Dataset excerpts

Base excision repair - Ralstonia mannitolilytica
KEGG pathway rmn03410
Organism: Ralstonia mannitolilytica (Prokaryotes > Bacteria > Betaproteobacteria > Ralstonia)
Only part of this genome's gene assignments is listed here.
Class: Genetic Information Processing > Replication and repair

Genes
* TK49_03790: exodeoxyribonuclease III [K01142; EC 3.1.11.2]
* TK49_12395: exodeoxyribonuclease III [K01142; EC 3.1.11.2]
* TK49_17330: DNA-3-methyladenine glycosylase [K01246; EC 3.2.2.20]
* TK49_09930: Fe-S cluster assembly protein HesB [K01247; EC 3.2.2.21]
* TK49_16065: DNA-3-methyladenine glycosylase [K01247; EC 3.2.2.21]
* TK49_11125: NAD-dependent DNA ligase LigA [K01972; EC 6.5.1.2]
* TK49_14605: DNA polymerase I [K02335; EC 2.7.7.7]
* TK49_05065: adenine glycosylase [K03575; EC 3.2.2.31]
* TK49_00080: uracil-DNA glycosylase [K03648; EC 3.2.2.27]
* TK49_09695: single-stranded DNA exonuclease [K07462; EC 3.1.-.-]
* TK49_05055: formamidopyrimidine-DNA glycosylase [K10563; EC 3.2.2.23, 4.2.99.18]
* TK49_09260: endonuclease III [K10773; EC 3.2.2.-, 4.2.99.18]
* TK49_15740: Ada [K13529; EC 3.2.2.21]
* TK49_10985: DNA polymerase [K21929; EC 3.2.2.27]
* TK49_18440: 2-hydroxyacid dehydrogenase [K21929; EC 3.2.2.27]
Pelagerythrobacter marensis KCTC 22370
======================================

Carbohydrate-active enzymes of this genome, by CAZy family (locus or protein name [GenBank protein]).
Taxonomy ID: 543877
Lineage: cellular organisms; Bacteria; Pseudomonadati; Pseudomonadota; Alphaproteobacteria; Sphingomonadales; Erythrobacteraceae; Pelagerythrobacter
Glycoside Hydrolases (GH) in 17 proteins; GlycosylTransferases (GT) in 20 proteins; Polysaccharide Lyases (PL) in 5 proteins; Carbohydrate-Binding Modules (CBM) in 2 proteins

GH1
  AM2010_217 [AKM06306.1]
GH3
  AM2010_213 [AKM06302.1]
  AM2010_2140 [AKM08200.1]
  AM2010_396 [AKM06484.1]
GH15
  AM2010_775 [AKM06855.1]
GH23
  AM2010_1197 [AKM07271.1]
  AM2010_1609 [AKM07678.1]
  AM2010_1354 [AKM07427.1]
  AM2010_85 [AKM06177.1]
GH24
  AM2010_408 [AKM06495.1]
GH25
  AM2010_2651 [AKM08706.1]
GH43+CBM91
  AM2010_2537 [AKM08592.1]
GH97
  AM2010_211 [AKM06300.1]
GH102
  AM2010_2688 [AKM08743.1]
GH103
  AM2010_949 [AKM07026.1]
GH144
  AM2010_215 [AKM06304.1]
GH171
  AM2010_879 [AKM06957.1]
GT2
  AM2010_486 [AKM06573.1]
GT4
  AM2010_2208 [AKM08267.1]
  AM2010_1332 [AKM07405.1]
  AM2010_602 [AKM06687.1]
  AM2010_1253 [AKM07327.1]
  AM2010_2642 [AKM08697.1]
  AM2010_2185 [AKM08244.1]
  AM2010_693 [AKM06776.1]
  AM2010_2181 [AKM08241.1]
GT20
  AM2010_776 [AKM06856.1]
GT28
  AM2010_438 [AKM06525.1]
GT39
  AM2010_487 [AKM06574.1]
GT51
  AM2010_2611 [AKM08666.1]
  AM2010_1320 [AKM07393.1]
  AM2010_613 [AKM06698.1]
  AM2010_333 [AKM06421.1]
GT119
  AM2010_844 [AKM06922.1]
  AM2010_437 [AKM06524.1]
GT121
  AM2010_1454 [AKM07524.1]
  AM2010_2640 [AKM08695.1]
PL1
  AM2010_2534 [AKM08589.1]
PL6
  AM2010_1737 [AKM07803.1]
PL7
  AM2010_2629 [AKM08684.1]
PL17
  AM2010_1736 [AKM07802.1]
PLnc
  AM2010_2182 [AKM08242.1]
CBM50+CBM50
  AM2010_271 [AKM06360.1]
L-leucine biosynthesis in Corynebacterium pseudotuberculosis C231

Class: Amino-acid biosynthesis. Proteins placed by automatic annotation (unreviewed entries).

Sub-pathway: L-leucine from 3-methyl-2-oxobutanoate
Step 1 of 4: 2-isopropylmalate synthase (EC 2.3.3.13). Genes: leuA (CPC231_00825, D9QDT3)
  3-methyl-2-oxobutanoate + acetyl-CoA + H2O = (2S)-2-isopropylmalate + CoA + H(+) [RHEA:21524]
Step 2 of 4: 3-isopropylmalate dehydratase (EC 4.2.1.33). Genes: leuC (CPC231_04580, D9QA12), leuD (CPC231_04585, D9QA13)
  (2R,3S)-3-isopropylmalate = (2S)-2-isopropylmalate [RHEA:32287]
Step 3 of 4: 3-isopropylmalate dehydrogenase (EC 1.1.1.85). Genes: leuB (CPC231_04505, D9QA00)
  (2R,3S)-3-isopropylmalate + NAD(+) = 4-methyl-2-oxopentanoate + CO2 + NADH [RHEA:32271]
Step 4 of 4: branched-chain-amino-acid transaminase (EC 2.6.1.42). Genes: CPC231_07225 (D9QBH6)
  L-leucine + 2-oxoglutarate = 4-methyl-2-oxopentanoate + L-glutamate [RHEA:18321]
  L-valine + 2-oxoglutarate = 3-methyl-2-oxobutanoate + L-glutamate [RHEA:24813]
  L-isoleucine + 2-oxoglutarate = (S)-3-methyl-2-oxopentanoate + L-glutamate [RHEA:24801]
---
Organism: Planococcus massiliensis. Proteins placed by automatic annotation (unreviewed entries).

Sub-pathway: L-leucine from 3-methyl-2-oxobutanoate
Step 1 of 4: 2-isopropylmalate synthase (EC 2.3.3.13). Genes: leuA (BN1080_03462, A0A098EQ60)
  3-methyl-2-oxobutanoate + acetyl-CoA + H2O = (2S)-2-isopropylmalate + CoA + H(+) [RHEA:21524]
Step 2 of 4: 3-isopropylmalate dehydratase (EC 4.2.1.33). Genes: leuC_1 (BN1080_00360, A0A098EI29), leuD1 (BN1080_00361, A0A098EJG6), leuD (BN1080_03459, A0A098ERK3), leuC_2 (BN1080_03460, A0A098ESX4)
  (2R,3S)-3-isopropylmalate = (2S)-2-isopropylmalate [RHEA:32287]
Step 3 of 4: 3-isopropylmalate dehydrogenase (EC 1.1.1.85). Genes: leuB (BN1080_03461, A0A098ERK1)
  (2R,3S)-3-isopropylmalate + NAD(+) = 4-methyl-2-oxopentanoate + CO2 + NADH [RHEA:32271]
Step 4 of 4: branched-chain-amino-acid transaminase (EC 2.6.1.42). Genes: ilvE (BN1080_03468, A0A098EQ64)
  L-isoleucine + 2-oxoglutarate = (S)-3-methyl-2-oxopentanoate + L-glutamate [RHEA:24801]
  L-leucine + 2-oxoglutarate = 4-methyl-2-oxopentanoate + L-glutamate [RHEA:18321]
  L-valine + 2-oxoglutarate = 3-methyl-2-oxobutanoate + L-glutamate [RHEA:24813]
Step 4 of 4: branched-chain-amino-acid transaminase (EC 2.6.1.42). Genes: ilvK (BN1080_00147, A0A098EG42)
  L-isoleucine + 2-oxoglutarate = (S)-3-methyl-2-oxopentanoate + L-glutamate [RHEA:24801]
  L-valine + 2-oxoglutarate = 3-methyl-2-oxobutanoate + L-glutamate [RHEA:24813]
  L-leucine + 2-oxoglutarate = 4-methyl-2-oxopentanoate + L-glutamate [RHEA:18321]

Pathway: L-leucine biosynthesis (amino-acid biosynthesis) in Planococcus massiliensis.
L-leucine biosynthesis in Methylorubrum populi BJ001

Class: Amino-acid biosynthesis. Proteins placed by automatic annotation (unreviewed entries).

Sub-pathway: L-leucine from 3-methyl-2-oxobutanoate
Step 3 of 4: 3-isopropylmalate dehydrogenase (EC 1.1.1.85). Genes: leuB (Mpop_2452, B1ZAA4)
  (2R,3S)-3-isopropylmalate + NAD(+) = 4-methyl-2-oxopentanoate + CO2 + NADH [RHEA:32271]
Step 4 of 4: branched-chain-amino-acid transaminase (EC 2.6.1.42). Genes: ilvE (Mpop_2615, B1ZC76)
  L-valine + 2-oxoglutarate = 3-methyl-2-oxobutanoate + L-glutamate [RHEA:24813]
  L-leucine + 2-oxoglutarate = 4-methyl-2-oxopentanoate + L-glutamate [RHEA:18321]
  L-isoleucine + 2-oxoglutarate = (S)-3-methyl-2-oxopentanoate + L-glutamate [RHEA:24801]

◆ **Your instructions**
Go line by line through the data and copy any that contain "glycosylase".

◆ **Response below**
* TK49_17330: DNA-3-methyladenine glycosylase [K01246; EC 3.2.2.20]
* TK49_16065: DNA-3-methyladenine glycosylase [K01247; EC 3.2.2.21]
* TK49_05065: adenine glycosylase [K03575; EC 3.2.2.31]
* TK49_00080: uracil-DNA glycosylase [K03648; EC 3.2.2.27]
* TK49_05055: formamidopyrimidine-DNA glycosylase [K10563; EC 3.2.2.23, 4.2.99.18]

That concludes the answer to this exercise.